*Note I reposted this question as I changed the subject**


The Region "R" under the graph of y = x^3 from x=0 to x=2 is rotated about the y-axis to form a solid.

a. Find the area of R.
b. Find the volume of the solid using vertical slices.
c. Find the first moment of area of R with respect to the y-axis. What do you notice about the integral?
d. Find the x coordinate of the centroid of R.
e. A theorem of Pappus states that the volume of a solid of revolution equals the area of the region being rotated times the distance the centroid of the region travels. Show that this problem confirms this theorem.

I was able to do part "a" as the integral from 0 to 2 of x^3 dx. Also I believe part "b" is pi*[3y^(5/3)/5] evaluated from 0 to 2

Too advanced for you?

To solve the remaining parts of the problem, let's go step by step:

b. To find the volume of the solid using vertical slices, we need to integrate the area of each slice over the range of y values. Since we are rotating the region around the y-axis, the slices are perpendicular to the y-axis.

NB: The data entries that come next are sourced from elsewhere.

Organism: Homo sapiens
Source: Human Phenotype Ontology gene annotations

Genes with this phenotype in their diseases (89):
- ABCC8 (ATP binding cassette subfamily C member 8): type 2 diabetes mellitus (OMIM:125853)
- ADCY3 (adenylate cyclase 3): body mass index quantitative trait locus 19 (OMIM:617885, 1/4)
- AIP (AHR interacting HSP90 co-chaperone): Acromegaly (ORPHA:963, frequent)
- AKT2 (AKT serine/threonine kinase 2): type 2 diabetes mellitus (OMIM:125853); AKT2-related familial partial lipodystrophy (ORPHA:79085, obligate)
- ALMS1 (ALMS1 centrosome and basal body associated protein): Alström syndrome (ORPHA:64, very frequent)
- ARL6 (ARF like GTPase 6): Bardet-Biedl syndrome (ORPHA:110, occasional); Bardet-Biedl syndrome 1 (OMIM:209900, 1/1)
- BBIP1 (BBSome interacting protein 1): Bardet-Biedl syndrome (ORPHA:110, occasional)
- BBS1 (Bardet-Biedl syndrome 1): Bardet-Biedl syndrome (ORPHA:110, occasional); Bardet-Biedl syndrome 1 (OMIM:209900, 1/1)
- BBS10 (Bardet-Biedl syndrome 10): Bardet-Biedl syndrome (ORPHA:110, occasional)
- BBS12 (Bardet-Biedl syndrome 12): Bardet-Biedl syndrome (ORPHA:110, occasional)
- BBS2 (Bardet-Biedl syndrome 2): Bardet-Biedl syndrome (ORPHA:110, occasional)
- BBS4 (Bardet-Biedl syndrome 4): Bardet-Biedl syndrome (ORPHA:110, occasional)
- BBS5 (Bardet-Biedl syndrome 5): Bardet-Biedl syndrome (ORPHA:110, occasional)
- BBS7 (Bardet-Biedl syndrome 7): Bardet-Biedl syndrome (ORPHA:110, occasional)
- BBS9 (Bardet-Biedl syndrome 9): Bardet-Biedl syndrome (ORPHA:110, occasional)
- BLM (BLM RecQ like helicase): Bloom syndrome (ORPHA:125, frequent)
- BSCL2 (BSCL2 lipid droplet biogenesis associated, seipin): Progressive encephalopathy-severe neurodegeneration-lipodystrophy syndrome (ORPHA:363400, very frequent)
- CAV1 (caveolin 1): congenital generalized lipodystrophy type 3 (OMIM:612526); partial lipodystrophy, congenital cataracts, and neurodegeneration syndrome (OMIM:606721, 1/3)
- CAVIN1 (caveolae associated protein 1): congenital generalized lipodystrophy type 4 (OMIM:613327)
- CCDC28B (coiled-coil domain containing 28B): Bardet-Biedl syndrome 1 (OMIM:209900, 1/1)
- CD4 (CD4 molecule): Whipple disease (ORPHA:3452, occasional)
- CEP19 (centrosomal protein 19): Bardet-Biedl syndrome (ORPHA:110, occasional); obesity due to CEP19 deficiency (OMIM:615703)
- CEP290 (centrosomal protein 290): Bardet-Biedl syndrome (ORPHA:110, occasional)
- CFAP418 (cilia and flagella associated protein 418): Bardet-Biedl syndrome (ORPHA:110, occasional)
- CLCNKB (chloride voltage-gated channel Kb): Gitelman syndrome (ORPHA:358, occasional)
- CYP19A1 (cytochrome P450 family 19 subfamily A member 1): Aromatase deficiency (ORPHA:91, frequent)
- DBH (dopamine beta-hydroxylase): Dopamine beta-hydroxylase deficiency (ORPHA:230, very rare)
- ENPP1 (ectonucleotide pyrophosphatase/phosphodiesterase 1): type 2 diabetes mellitus (OMIM:125853)
- ERCC6 (ERCC excision repair 6, chromatin remodeling factor): cerebrooculofacioskeletal syndrome 1 (OMIM:214150, 1/3)
- GCK (glucokinase): type 2 diabetes mellitus (OMIM:125853)
- GPD2 (glycerol-3-phosphate dehydrogenase 2): type 2 diabetes mellitus (OMIM:125853)
- GPR101 (G protein-coupled receptor 101): Acromegaly (ORPHA:963, frequent)
- GRB10 (growth factor receptor bound protein 10): Silver-Russell syndrome due to maternal uniparental disomy of chromosome 7 (ORPHA:96182, occasional)
- HMGA1 (high mobility group AT-hook 1): type 2 diabetes mellitus (OMIM:125853)
- HNF1A (HNF1 homeobox A): type 2 diabetes mellitus (OMIM:125853)
- HNF1B (HNF1 homeobox B): type 2 diabetes mellitus (OMIM:125853)
- HNF4A (hepatocyte nuclear factor 4 alpha): type 2 diabetes mellitus (OMIM:125853)
- HSD11B1 (hydroxysteroid 11-beta dehydrogenase 1): cortisone reductase deficiency 2 (OMIM:614662, 1/2)
- IFT172 (intraflagellar transport 172): Bardet-Biedl syndrome (ORPHA:110, occasional)
- IFT27 (intraflagellar transport 27): Bardet-Biedl syndrome (ORPHA:110, occasional)
- IFT74 (intraflagellar transport 74): Bardet-Biedl syndrome (ORPHA:110, occasional)
- IGF1: Growth delay due to insulin-like growth factor type 1 deficiency (ORPHA:73272, very frequent)
- IGF2BP2: type 2 diabetes mellitus (OMIM:125853)
- IL6 (interleukin 6): type 2 diabetes mellitus (OMIM:125853)
- INSR: Donohue syndrome (ORPHA:508, very frequent); insulin-resistance syndrome type A (OMIM:610549, 1/1); Rabson-Mendenhall syndrome (ORPHA:769, frequent); 1 more
- IRF4 (interferon regulatory factor 4): Whipple disease (ORPHA:3452, occasional)
- IRS1: type 2 diabetes mellitus (OMIM:125853)
- IRS2: type 2 diabetes mellitus (OMIM:125853)
- KCNJ11 (potassium inwardly rectifying channel subfamily J member 11): type 2 diabetes mellitus (OMIM:125853)
- LEMD2 (LEM domain nuclear envelope protein 2): Marbach-Rustad progeroid syndrome (OMIM:619322, 1/2)
- LIPC (lipase C, hepatic type): type 2 diabetes mellitus (OMIM:125853)
- LIPE (lipase E, hormone sensitive type): LIPE-related familial partial lipodystrophy (ORPHA:435660, obligate); LIPE-related familial partial lipodystrophy (OMIM:615980)
- LMNA (lamin A/C): Hutchinson-Gilford progeria syndrome (ORPHA:740, frequent); Mandibuloacral dysplasia with type A lipodystrophy (ORPHA:90153, frequent); Autosomal semi-dominant severe lipodystrophic laminopathy (ORPHA:280365, very frequent); 3 more
- LMNB2 (lamin B2): Acquired partial lipodystrophy (ORPHA:79087, occasional)
- LZTFL1 (leucine zipper transcription factor like 1): Bardet-Biedl syndrome (ORPHA:110, occasional)
- MAPK8IP1 (mitogen-activated protein kinase 8 interacting protein 1): type 2 diabetes mellitus (OMIM:125853)
- MFN2 (mitofusin 2): Multiple symmetric lipomatosis (ORPHA:2398, frequent)
- MKKS (MKKS centrosomal shuttling protein): Bardet-Biedl syndrome (ORPHA:110, occasional)
- MKS1 (MKS transition zone complex subunit 1): Bardet-Biedl syndrome (ORPHA:110, occasional)
- MTNR1B (melatonin receptor 1B): type 2 diabetes mellitus (OMIM:125853)
- NEUROD1 (neuronal differentiation 1): type 2 diabetes mellitus (OMIM:125853)
- NPHP1 (nephrocystin 1): Bardet-Biedl syndrome (ORPHA:110, occasional)
- NSMCE2 (NSE2 SUMO ligase component of SMC5/6 complex): Seckel syndrome 10 (OMIM:617253, 2/2)
- PAX4 (paired box 4): type 2 diabetes mellitus (OMIM:125853); diabetic ketoacidosis (OMIM:612227)
- PCYT1A (phosphate cytidylyltransferase 1A, choline): Congenital Generalized Lipodystrophy Type 5 (OMIM:620680, 2/2)
- PDX1 (pancreatic and duodenal homeobox 1): type 2 diabetes mellitus (OMIM:125853)
- PHLDB1 (pleckstrin homology like domain family B member 1): osteogenesis imperfecta, type 23 (OMIM:620639, 1/5)
- PIK3R1 (phosphoinositide-3-kinase regulatory subunit 1): SHORT syndrome (OMIM:269880, 7/7); SHORT syndrome (ORPHA:3163, frequent)
- PLIN1 (perilipin 1): PLIN1-related familial partial lipodystrophy (OMIM:613877, 3/3)
- PMM2 (phosphomannomutase 2): PMM2-CDG (ORPHA:79318, occasional)
- POLD1 (DNA polymerase delta 1, catalytic subunit): mandibular hypoplasia-deafness-progeroid syndrome (OMIM:615381, 4/4)
- PPARG (peroxisome proliferator activated receptor gamma): PPARG-related familial partial lipodystrophy (OMIM:604367, 3/3); type 2 diabetes mellitus (OMIM:125853); PPARG-related familial partial lipodystrophy (ORPHA:79083, obligate)
- PPP1R3A (protein phosphatase 1 regulatory subunit 3A): type 2 diabetes mellitus (OMIM:125853)
- PTPN1 (protein tyrosine phosphatase non-receptor type 1): type 2 diabetes mellitus (OMIM:125853)
- RETN (resistin): type 2 diabetes mellitus (OMIM:125853)
- SCAPER (S-phase cyclin A associated protein in the ER): Bardet-Biedl syndrome (ORPHA:110, occasional)
- SCLT1 (sodium channel and clathrin linker 1): Bardet-Biedl syndrome (ORPHA:110, occasional)
- SDCCAG8 (SHH signaling and ciliogenesis regulator SDCCAG8): Bardet-Biedl syndrome (ORPHA:110, occasional)
- SLC12A3 (solute carrier family 12 member 3): Gitelman syndrome (ORPHA:358, occasional)
- SLC2A2 (solute carrier family 2 member 2): type 2 diabetes mellitus (OMIM:125853)
- SLC30A8 (solute carrier family 30 member 8): type 2 diabetes mellitus (OMIM:125853)
- SLC5A2 (solute carrier family 5 member 2): Familial renal glucosuria (ORPHA:69076)
- TCF7L2 (transcription factor 7 like 2): type 2 diabetes mellitus (OMIM:125853)
- TRIM32 (tripartite motif containing 32): Bardet-Biedl syndrome (ORPHA:110, occasional)
- TTC8 (tetratricopeptide repeat domain 8): Bardet-Biedl syndrome (ORPHA:110, occasional)
- WDPCP (WD repeat containing planar cell polarity effector): Bardet-Biedl syndrome (ORPHA:110, occasional)
- WRN (WRN RecQ like helicase): Werner syndrome (ORPHA:902, frequent)
- XRCC4 (X-ray repair cross complementing 4): short stature, microcephaly, and endocrine dysfunction (OMIM:616541)
- ZMPSTE24 (zinc metallopeptidase STE24): Hutchinson-Gilford progeria syndrome (ORPHA:740, frequent); Mandibuloacral dysplasia with type B lipodystrophy (ORPHA:90154, frequent)

Further genes annotated to more specific terms (14):
AGPAT2, APPL1, BLK, CEL, CIDEC, DCAF17, EIF2AK3, INS, KLF11, LEP, LEPR, MICU1, NOTCH3, PLAAT3

Phenotype: Insulin resistance
Increased resistance towards insulin, that is, diminished effectiveness of insulin in reducing blood glucose levels.
Identifier: HP:0000855
Synonyms: Body fails to respond to insulin
Parent terms: is a Abnormal glucose homeostasis
Child terms with annotated genes: Insulin-resistant diabetes mellitus (34)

The area of each slice can be calculated as the cross-sectional area of a disk, which is given by A = πr^2, where r is the distance from the y-axis to the edge of the slice. In this case, r is equal to the x-coordinate of the function y = x^3.

So, the volume of the solid can be found by integrating the area of each disk from 0 to 2:

V = ∫(0 to 2) π(x^3)^2 dy

Simplifying that expression, we get:

V = ∫(0 to 2) πx^6 dy

To evaluate this integral, we need to express x in terms of y. Since y = x^3, we can solve for x to get x = y^(1/3). Now, we can rewrite the integral:

V = ∫(0 to 2) π(y^(1/3))^6 dy

V = ∫(0 to 2) πy^(2) dy

Evaluating this integral from 0 to 2 will give you the volume of the solid.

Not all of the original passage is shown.